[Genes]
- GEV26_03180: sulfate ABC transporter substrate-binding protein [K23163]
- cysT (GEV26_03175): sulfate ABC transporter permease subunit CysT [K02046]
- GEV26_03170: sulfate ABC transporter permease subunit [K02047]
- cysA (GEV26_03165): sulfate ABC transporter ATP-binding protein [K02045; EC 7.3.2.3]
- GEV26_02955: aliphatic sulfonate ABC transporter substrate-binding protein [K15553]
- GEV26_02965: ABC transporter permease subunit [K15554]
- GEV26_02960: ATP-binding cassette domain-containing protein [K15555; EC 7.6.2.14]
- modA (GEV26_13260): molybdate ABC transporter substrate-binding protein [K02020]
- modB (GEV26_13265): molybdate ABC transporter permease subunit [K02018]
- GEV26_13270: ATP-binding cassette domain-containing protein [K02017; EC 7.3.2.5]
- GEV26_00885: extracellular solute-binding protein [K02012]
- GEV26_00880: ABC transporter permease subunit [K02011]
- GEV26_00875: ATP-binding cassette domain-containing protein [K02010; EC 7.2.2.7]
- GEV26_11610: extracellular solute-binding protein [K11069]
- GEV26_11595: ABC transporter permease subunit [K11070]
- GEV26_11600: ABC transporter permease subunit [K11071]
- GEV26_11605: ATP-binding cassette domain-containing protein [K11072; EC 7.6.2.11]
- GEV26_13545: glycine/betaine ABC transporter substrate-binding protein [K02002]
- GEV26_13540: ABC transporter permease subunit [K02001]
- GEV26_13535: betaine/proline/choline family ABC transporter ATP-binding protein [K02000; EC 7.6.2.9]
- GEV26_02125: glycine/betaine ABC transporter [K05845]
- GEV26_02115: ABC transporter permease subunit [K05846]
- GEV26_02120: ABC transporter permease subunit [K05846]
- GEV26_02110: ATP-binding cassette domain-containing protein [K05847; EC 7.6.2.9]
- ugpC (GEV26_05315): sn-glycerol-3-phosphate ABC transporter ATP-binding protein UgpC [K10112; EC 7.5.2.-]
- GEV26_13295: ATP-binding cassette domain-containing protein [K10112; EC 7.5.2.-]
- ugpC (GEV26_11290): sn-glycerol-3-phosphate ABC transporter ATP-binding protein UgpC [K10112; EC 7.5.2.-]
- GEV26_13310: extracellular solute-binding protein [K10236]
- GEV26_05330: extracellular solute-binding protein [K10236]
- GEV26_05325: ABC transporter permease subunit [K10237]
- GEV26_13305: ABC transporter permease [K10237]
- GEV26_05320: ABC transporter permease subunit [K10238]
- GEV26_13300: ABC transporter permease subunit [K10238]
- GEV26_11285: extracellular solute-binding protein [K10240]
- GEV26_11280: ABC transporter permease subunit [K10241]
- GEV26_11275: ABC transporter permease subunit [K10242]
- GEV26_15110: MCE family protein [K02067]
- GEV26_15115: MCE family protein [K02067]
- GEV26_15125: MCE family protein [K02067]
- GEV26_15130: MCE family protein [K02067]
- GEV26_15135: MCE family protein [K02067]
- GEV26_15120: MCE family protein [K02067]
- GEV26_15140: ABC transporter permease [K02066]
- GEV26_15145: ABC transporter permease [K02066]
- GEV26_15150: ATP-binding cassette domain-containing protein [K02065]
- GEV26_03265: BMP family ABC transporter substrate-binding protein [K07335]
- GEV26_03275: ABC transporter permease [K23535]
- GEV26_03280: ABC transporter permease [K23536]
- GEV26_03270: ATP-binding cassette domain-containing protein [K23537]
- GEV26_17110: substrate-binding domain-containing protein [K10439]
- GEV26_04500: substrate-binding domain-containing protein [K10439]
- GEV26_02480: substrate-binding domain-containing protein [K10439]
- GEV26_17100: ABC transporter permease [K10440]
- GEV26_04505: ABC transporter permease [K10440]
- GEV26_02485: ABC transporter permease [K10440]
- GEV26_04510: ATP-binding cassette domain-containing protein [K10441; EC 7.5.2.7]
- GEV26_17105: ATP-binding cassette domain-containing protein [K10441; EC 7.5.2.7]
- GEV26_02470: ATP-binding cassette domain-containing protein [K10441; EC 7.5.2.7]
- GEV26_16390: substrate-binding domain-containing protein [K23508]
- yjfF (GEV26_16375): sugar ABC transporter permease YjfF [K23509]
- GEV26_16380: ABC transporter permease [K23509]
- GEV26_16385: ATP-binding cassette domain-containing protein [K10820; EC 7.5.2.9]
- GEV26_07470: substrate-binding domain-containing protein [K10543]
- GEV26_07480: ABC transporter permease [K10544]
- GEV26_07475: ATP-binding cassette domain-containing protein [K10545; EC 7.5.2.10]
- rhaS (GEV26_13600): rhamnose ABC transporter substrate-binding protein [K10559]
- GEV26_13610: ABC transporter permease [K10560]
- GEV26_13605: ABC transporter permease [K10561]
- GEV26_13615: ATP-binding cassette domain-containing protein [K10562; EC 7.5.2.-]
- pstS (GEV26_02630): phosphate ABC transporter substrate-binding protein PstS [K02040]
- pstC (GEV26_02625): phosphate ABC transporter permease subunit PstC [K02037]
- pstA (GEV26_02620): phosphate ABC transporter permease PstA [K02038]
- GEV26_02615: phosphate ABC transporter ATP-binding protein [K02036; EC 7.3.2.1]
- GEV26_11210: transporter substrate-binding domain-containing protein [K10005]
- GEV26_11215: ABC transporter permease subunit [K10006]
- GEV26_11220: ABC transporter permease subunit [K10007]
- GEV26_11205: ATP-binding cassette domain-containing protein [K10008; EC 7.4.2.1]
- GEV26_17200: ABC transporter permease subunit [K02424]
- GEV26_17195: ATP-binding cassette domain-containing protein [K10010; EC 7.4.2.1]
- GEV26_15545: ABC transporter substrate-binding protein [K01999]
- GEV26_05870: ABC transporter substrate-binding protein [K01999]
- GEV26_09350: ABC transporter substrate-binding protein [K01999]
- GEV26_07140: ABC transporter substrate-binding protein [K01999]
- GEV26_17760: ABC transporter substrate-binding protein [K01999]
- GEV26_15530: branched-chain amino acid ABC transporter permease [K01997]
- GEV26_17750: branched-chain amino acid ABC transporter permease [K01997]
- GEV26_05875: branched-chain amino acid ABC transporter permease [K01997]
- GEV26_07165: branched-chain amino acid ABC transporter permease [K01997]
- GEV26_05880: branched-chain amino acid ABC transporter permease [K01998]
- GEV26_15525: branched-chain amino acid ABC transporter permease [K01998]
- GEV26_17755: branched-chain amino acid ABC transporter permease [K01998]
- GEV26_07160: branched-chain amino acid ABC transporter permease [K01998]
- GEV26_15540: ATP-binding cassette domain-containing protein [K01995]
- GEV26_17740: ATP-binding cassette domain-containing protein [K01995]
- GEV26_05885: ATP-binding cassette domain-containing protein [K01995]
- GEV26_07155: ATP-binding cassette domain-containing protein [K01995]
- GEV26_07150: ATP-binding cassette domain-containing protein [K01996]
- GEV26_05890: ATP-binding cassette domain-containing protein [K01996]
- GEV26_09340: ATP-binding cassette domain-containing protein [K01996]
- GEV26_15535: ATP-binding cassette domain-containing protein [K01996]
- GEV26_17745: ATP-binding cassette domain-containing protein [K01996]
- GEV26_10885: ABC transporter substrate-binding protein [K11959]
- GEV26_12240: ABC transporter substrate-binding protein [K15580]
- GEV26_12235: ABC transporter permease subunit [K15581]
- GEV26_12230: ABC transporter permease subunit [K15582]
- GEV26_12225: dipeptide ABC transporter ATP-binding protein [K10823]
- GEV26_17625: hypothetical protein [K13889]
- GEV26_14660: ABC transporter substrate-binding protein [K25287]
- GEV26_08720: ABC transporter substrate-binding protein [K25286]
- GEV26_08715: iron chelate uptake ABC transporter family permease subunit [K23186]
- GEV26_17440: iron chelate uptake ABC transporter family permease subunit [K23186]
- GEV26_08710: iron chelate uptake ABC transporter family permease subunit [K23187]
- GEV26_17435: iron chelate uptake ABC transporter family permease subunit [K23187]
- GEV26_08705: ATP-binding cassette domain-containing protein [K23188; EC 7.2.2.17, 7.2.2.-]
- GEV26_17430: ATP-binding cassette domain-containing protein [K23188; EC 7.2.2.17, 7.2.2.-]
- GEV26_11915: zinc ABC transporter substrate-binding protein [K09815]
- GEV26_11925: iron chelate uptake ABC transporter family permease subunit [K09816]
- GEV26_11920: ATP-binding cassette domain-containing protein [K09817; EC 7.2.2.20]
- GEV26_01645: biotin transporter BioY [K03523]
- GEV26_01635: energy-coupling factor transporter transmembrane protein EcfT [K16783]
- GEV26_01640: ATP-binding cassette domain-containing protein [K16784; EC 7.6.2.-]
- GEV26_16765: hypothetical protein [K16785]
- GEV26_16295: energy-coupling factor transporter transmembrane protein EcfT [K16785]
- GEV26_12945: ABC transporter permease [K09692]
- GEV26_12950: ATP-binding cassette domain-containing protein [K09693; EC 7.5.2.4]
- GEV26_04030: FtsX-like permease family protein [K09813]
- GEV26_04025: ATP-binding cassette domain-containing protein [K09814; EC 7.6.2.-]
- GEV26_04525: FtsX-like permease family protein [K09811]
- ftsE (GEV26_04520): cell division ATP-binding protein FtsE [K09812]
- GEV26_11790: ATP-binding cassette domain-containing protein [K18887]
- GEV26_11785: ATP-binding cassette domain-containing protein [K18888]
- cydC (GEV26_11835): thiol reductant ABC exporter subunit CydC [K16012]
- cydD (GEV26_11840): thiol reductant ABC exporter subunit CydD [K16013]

- Instructions to follow -
From the records above, transcribe exactly the run of lines that opens with the line holding "- GEV26_13540: ABC" and closes with the line holding "- GEV26_13310: extracellular", both included.

- Expected answer -
- GEV26_13540: ABC transporter permease subunit [K02001]
- GEV26_13535: betaine/proline/choline family ABC transporter ATP-binding protein [K02000; EC 7.6.2.9]
- GEV26_02125: glycine/betaine ABC transporter [K05845]
- GEV26_02115: ABC transporter permease subunit [K05846]
- GEV26_02120: ABC transporter permease subunit [K05846]
- GEV26_02110: ATP-binding cassette domain-containing protein [K05847; EC 7.6.2.9]
- ugpC (GEV26_05315): sn-glycerol-3-phosphate ABC transporter ATP-binding protein UgpC [K10112; EC 7.5.2.-]
- GEV26_13295: ATP-binding cassette domain-containing protein [K10112; EC 7.5.2.-]
- ugpC (GEV26_11290): sn-glycerol-3-phosphate ABC transporter ATP-binding protein UgpC [K10112; EC 7.5.2.-]
- GEV26_13310: extracellular solute-binding protein [K10236]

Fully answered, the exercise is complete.